Are you certain the original plasmid really was full length? Can you PCR amplify the internal regions from your original source? Sequence it? Have you tried cloning into a different strain, such as SURE or STBL2?


Phage434,

I'm certain that the original plasmid is in its full length, I've amplified several internal regions on the source. Clean nice sharp bands. Also tested with M13 primers to confirm that insert is ligated to plasmid.

Also I have not tested cloning on those strains since we don't have it on our lab. Moreover, a few other researchers around the world succeeded clone this plasmid on DH5a strain. I've followed strictly their protocols with no success. We have BL21 strain, should I try clone on it?

-Firenzi-

C'mon guys...

Any ideas??

-Firenzi-

BL21 would be a very bad choice of strain to attempt cloning with. Your choices boil down to finding and using a more stable cloning strain, or finding out more about what exactly is happening. Do you have sequence for the construct you want? Do you have sequence for the plasmid that you created? That would be my first order of business. Then, I would look at what repeats and homologies exist that might explain the recombination you are apparently seeing. You'll know a lot more after doing this, if only to know that you have a severe problem. More likely, you will discover the problem is something entirely else that we haven't thought of. You should be collecting all of the information you can, using whatever tools are available, to figure out what is happening. Have you done restriction digests of the plasmids you create? These are simple and inexpensive. You can't figure out what is wrong by asking others or by waiting.

-phage434-

Much that I would say has already been stated by phage434.

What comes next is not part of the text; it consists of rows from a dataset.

Paper: PMC12425810
Source: Rummagene, which extracts columns of genes from supplementary tables. Genes are given as human symbols even where the study used another organism, and not in the table's order.

Column: 41588_2025_2296_MOESM4_ESM.xlsx-SupplementaryTable1-Supplementary_Table_1_Odds_ratio_OR_of_developing_CH_for_1_standard_deviation_increase_in_LTL-PRS
Genes (13): ASXL1 CALR CBL GNAS GNB1 JAK2 LOX PPM1D SF3B1 SRSF2 TET2 TP53 U2AF1

Column: 41588_2025_2296_MOESM4_ESM.xlsx-SupplementaryTable13-Supplementary_Table_13_Clonal_hematopoiesis_associated_genes_used_for_somatic_variant_calling
Genes (41): ASXL1 ATM BCOR BCORL1 BRAF BRCC3 CALR CBL CHEK2 DNMT3A EZH2 FLT3 GNAS GNB1 IDH1 IDH2 JAK2 KDM6A KIT KRAS MPL NPM1 NRAS PHF6 PIGA PPM1D PRPF40B RAD21 RUNX1 SF1 SF3A1 SF3B1 SMC1A SMC3 SRSF2 STAG2 STAT3 TET2 TP53 U2AF2 ZRSR2
Paper: PMC9297641 (part 22 of 92)
Source: Rummagene, which extracts columns of genes from supplementary tables. Genes are given as human symbols even where the study used another organism, and not in the table's order.

Column: 12920_2022_1306_MOESM3_ESM.xlsx-GO_gene_sets_used_in_the_GSEA-Unnamed_58
Caption: Additional file 3. GO and KEGG gene sets used in the GSEA
Gene lists read by software from the paper's tables and supplementary files (Rummagene). Names were converted to human gene symbols, whatever the organism studied; row order is not kept.

Genes (17): POU1F1, PAX8, DUOXA2, LEPR, TG, CDCA8, TSHR, SLC26A4, IGSF1, IYD, DUOX2, SLC5A5, TPO, LHX3, GLIS3, TRHR, TBL1X
Column: Table1.docx-0-Gene

Paper: PMC12666528
Genes (634): ABCA5 ABCD3 ACAT2 ACD ACKR4 ACTA1 ACTA2 ACTB ACTG2 ACVR1 ADAM10 ADAM20 ADORA2B AGAP3 AIMP1 AK1 AK4 AKAP8L AKR1C3 ALKBH3 ANGPTL4 ANKHD1 ANKRD1 ANP32E AP1AR AP5S1 APEX2 APOBEC3D AREL1 ARHGAP24 ARHGDIB ARID5A ARL4C ARLN ARSK ATF3 ATF4 ATG101 ATPSCKMT ATXN2L AXL BACH1 BCAR3 BCL2 BCL2L1 BDNF BEND6 BHLHE40 BICC1 BIRC3 BLVRB BMP4 BMPR1A BNIP3 BNIP3L BORCS7 BTG1 BTN2A1 BUD13 C18orf21 C1orf198 C1orf35 C2orf68 C5orf34 C5orf46 C6orf120 C9orf72 CA3 CAB39L CADPS2 CALHM5 CASP2 CASTOR2 CAVIN2 CAVIN3 CCDC112 CCDC59 CCDC6 CCDC80 CCL11 CCN5 CCNG2 CCNL1 CD248 CD44 CD59 CDH11 CDH2 CDKL5 CDKN2AIP CDKN2B CEBPB CEBPG CEMIP CEP162 CEP95 CERS6 CGRRF1 CHCHD3 CHMP1A CHMP6 CHRNB1 CHST7 CLDN11 CLK1 CNN1 CNOT12 CNPY4 COASY COBLL1 COL15A1 COL1A1 COL1A2 COL21A1 COL3A1 COL5A1 COL6A3 COX20 COXFA4L2 CPA4 CPEB2 CPEB4 CPSF4 CREB5 CREBRF CRISPLD2 CRTC3 CSRP2 CSTF2T CTH CTNNB1 CTSA CTSH CYSTM1 DAPP1 DDIT3 DDIT4 DDX19B DEPP1 DIPK1A DIPK2A DIRAS3 DKK1 DNAJB1 DPH7 DR1 DUSP1 DYNLT3 E2F7 EAF2 EDARADD EFNA5 EIF1 EIF1B EIF4EBP2 ELAPOR2 ELN EMILIN1 EML4 ENG ENO1 ENOPH1 EOLA1 ERG ERN1 ESM1 ETS1 ETV5 EXOSC5 EXT1 F2R F3 FAABTP FAM110B FAM24B FARS2 FAXDC2 FBN2 FEM1C FGF2 FGF7 FIGN FKBP14 FKBP4 FKBP9 FMO2 FOXK1 FOXO3 FZD2 GADD45A GALM GALNT1 GAMT GBP1 GCHFR GDF15 GDF6 GEM GGCX GJA1 GLIPR1 GLIPR1L2 GLIPR2 GNA13 GNA14 GNG2 GPAA1 GPCPD1 GPRC5C GRB10 GTF3C6 GULP1 H2BC5 HDAC8 HERPUD1 HES1 HEYL HILPDA HLX HMGB2 HMGCS1 HMOX1 HNRNPA2B1 HNRNPM HRK HSPA4L HSPA5 HTR2B IFI6 IFIT2 IFRD1 IGF1 IGFBP5 INAFM2 INKA2 INMT IRAG1 IRF1 IRF2BP2 IRS1 IRS2 ITGA5 ITPKB ITPRIP JAG1 JMJD6 JUN KAT8 KCNAB1 KCNK15 KCTD21 KDSR KIF13B KITLG KIZ KLF11 KLF6 KLF9 KLHDC3 KNSTRN KRT18 LANCL2 LDAH LDB2 LDHA LDLR LEP LHFPL2 LIAS LIN7A LMO7 LRRC17 LRRC32 LSM10 LTAP1 LURAP1L LYRM2 MAD2L1 MAML2 MAP2 MAP2K3 MAP3K13 MAP3K5 MARCKS ME2 MECOM MED30 MEF2D MEIS1 MEST METTL23 MFAP2 MFF MFHAS1 MICA MICAL2 MIIP MITF MKNK1 MKNK2 MN1 MOB2 MPHOSPH6 MRC2 MRI1 MRPS30 MSANTD2 MSANTD3 MSC MSL2 MSRB1 MT-ATP8 MT-CO1 MT-CO2 MT-CO3 MT-CYB MT-ND1 MT-ND3 MT-ND4 MT-ND6 MT1A MT1E MT1F MT1G MT1M MT1X MT2A MTHFD2 MTSS1 MXD1 MXRA5 MYC MYH10 MYLIP MYOZ2 NAMPT NAV1 NCKAP5 NDUFAF1 NEDD9 NFIL3 NFKBIA NFKBIZ NGF NID2 NOAZFP NOCT NPRL2 NPTN NR1D1 NR1D2 NR2C2AP NRG1 NRK NRXN3 NSMAF NSMCE2 NT5DC2 NTF3 NTHL1 NTMT1 NXT1 NXT2 OGFOD3 OMD OSER1 OSGIN2 OSR2 OTUD1 P4HA1 PAFAH1B2 PAGR1 PALMD PANK2 PARD3 PATL1 PCDH9 PDGFRA PDK2 PEDS1 PELI1 PENK PET100 PEX13 PFDN2 PGK1 PGRMC2 PHF23 PHLDB1 PIAS2 PIGN PIM1 PIM3 PINX1 PIP4P2 PKM PLAC9 PLAT PLIN2 PLN PLOD2 PLPPR4 PLXNA4 PMAIP1 PMM1 PMS1 PODN POFUT4 POLB POLR1D POLR2L POP1 POP7 PPARG PPIC PPIL6 PPP1CA PPP1R12B PPP1R15A PPP1R3C PPP2R1B PRELP PRIM1 PRSS23 PTGIS PTGS1 PTP4A1 PTX3 PXMP4 RAB33A RAB9B RABGGTB RALA RAPGEF5 RASSF2 RASSF8 RASSF9 RBM43 RCAN1 RCL1 RDH10 REEP3 RFNG RGS10 RGS16 RGS20 RGS4 RHEB RIN2 RIPK2 RMDN1 RMND1 RND3 RNF113A RNF114 ROR1 RPAIN RPF2 RPIA RPL22L1 RPL7A RPLP2 RPN2 RPS21 RRAGD RREB1 RTCA RTL8C RTTN RUNX1 RYBP SAMD4A SAMD9 SAT1 SCD SCUBE3 SDHAF1 SEC22B SELENBP1 SERINC5 SERPINE2 SERPINH1 SETBP1 SETD4 SGF29 SH3RF1 SIAH1 SIAH2 SIK2 SKA2 SKIL SLAIN2 SLBP SLC12A8 SLC16A2 SLC16A4 SLC22A15 SLC25A38 SLC26A2 SLC35E2B SLC3A2 SLC40A1 SLC41A2 SLC44A2 SLC71A2 SLCO3A1 SLCO6A1 SLIT2 SLMAP SLN SMARCAD1 SMG9 SMIM29 SNRNP35 SNRPA1 SNX24 SPA17 SPATA13 SPCS3 SPDL1 SPINK1 SPIRE1 SPON2 SPRYD4 SPSB3 SPTAN1 SPTSSA SRRT SRSF6 SRXN1 ST7 STAM STK17B SULF1 SUPT3H SUPV3L1 SYNGR1 SYNJ2BP SYNPO2 TAF1A TAF1D TATDN3 TBC1D15 TBC1D22B TBX3 TCEA3 TCEAL1 TCEAL3 TCP10L TENT4B TEX10 TGDS TGFB2 TGFB3 TGIF1 THBS1 THBS3 TIMM9 TIMP3 TMEM138 TMEM14A TMEM38B TMEM98 TMLHE TMT1A TMTC3 TNFAIP3 TNFRSF11B TNS1 TP53BP2 TPI1 TPK1 TRAM2 TRIB2 TRIB3 TRIM11 TRIM16 TRIM23 TRIM8 TRIP10 TRNT1 TSC22D3 TSLP TSPAN31 TSPYL1 TTLL7 TUBA1A TUBB6 TUBE1 TXNIP UACA UBA2 UBC UBE3D UBIAD1 UBQLN1 UHRF2 UIMC1 UQCC6 USP36 USP53 UVRAG VAMP4 VASP VMP1 VPS26B VPS45 WAC WDR33 WDR77 YARS1 YPEL2 ZBTB10 ZBTB2 ZBTB21 ZC3H6 ZC3HAV1L ZCCHC7 ZFP36 ZFP36L1 ZMYND8 ZNF223 ZNF25 ZNF331 ZNF354A ZNF385D ZNF581 ZNF587B ZNF593 ZNF622 ZNF655 ZNF670 ZNFX1 ZRANB1
Column: Table6.XLSX-line_E-The_mRNA_expression_data_of_line_E
Caption: Click here for additional data file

However I would add that something isn't right about the initial transformation

After plating transformed bacteria on a selective plate (agar + 100ug/ul Ampiciline), I could find only one or two colonies.


You should have gotten hundreds of colonies. Getting 1-2 colonies is wrong. Something isn't right with either the cells, the plasmid or type selection agent. You might want to keep your mind open to the idea that the plasmid was not construct correctly to begin with.